P203 has to get 102 votes, he only has 1 gold coins besides his own 100 vote, so he can only buy 100 votes, so the poor guy is thrown into the sea to feed the fish.However, P203 is a very important role, because P204 knows that if his plan is not approved, P203 will also be finished, so he has an iron ticket for P203.So P204 can breathe a sigh of relief: one vote for himself, one vote for P203, and 100 votes bought with 100 gold coins, and he is saved! The 100 pirates who are lucky enough to get 1 gold coin can be any 1 from P202 to P100: because the even-numbered ones can get nothing from the plan of P202, if P204 gives one of them 1 gold coin, the Pirates will definitely agree with this plan; as for pirates with odd numbers, they are only likely to benefit from the plan of P202 (probability is 100/101), so according to "two birds in the bush are worse than one bird in the hand" In principle, if he can get 1 gold coin, he will also agree with this plan.

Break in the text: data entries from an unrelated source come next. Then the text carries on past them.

Tricarboxylic acid cycle in Rissa tridactyla

Class: Carbohydrate metabolism. Proteins placed by automatic annotation (unreviewed entries).

Sub-pathway: isocitrate from oxaloacetate
Step 1 of 2: citrate synthase (unknown stereospecificity) (EC 2.3.3.16); citrate (Si)-synthase (EC 2.3.3.1). Genes: Cs (RISTRI_R06210, A0A7L3TG24)
  oxaloacetate + acetyl-CoA + H2O = citrate + CoA + H(+) [RHEA:16845]
Step 2 of 2: aconitate hydratase (EC 4.2.1.3). Genes: Aco2 (RISTRI_R04754, A0A7L3SVH4)
  citrate = D-threo-isocitrate [RHEA:10336]

Sub-pathway: succinate from succinyl-CoA (ligase route)
Step 1 of 1: succinate--CoA ligase (ADP-forming) (EC 6.2.1.5). Genes: Sucla2 (RISTRI_R04083, A0A7L3T9H3)
  succinate + ATP + CoA = succinyl-CoA + ADP + phosphate [RHEA:17661]
Step 1 of 1: succinate--CoA ligase (GDP-forming) (EC 6.2.1.4). Genes: Suclg2 (RISTRI_R06723, A0A7L3T3R3)
  GTP + succinate + CoA = succinyl-CoA + GDP + phosphate [RHEA:22120]

Sub-pathway: fumarate from succinate (eukaryal route)
Step 1 of 1: succinate dehydrogenase (EC 1.3.5.1). Genes: Sdhb (RISTRI_R07462, A0A7L3TA60)
  a quinone + succinate = fumarate + a quinol [RHEA:40523]

Sub-pathway: (S)-malate from fumarate
Step 1 of 1: fumarate hydratase (EC 4.2.1.2). Genes: Fh (RISTRI_R07617, A0A7L3SM44)
  (S)-malate = fumarate + H2O [RHEA:12460]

接下去P205是不能把希望放在P203和P204这两张票上的,因为就算他被丢到海里去,P203和P204还可以通过P204的方案机会活下来。P206虽然可以靠P205的铁票,加上自己1票和100枚金币搞到的100票,只有102票,所以他也被丢到海里喂鱼。P207好不了多少,他需要104票,而他自己以及P205和P206的铁票加上100枚金币搞到的100票只有103票——只好下海。
P208 is lucky, he also needs 104 votes, but P205, P206, and P207 will all vote for his plan!Adding his own 1 vote and the 100 bought votes, he finally escaped the fate of being a fish food maker.
This way we have a new logic that can be pushed all the way down.Pirates can keep nothing for themselves, buy 100 tickets, and then rely on the iron tickets of some pirates who will definitely be thrown into the sea, so as to pass their plan.The pirates who had such luck were P201, P202, P204, P208, P216, P232, P264, P328 and P456... We see that such numbers are 200 plus a power of 2.
哪些海盗是受益者呢,显然铁票是不用(不能)给金币的。所以只有上一个幸运号码及他以前的那些海盗才有可能得到1枚金币。于是我们得到500海盗分100枚金币的结论是:前44个最凶猛的海盗被丢进海里,然后P456给P1到P328中的100个海盗每人1枚金币。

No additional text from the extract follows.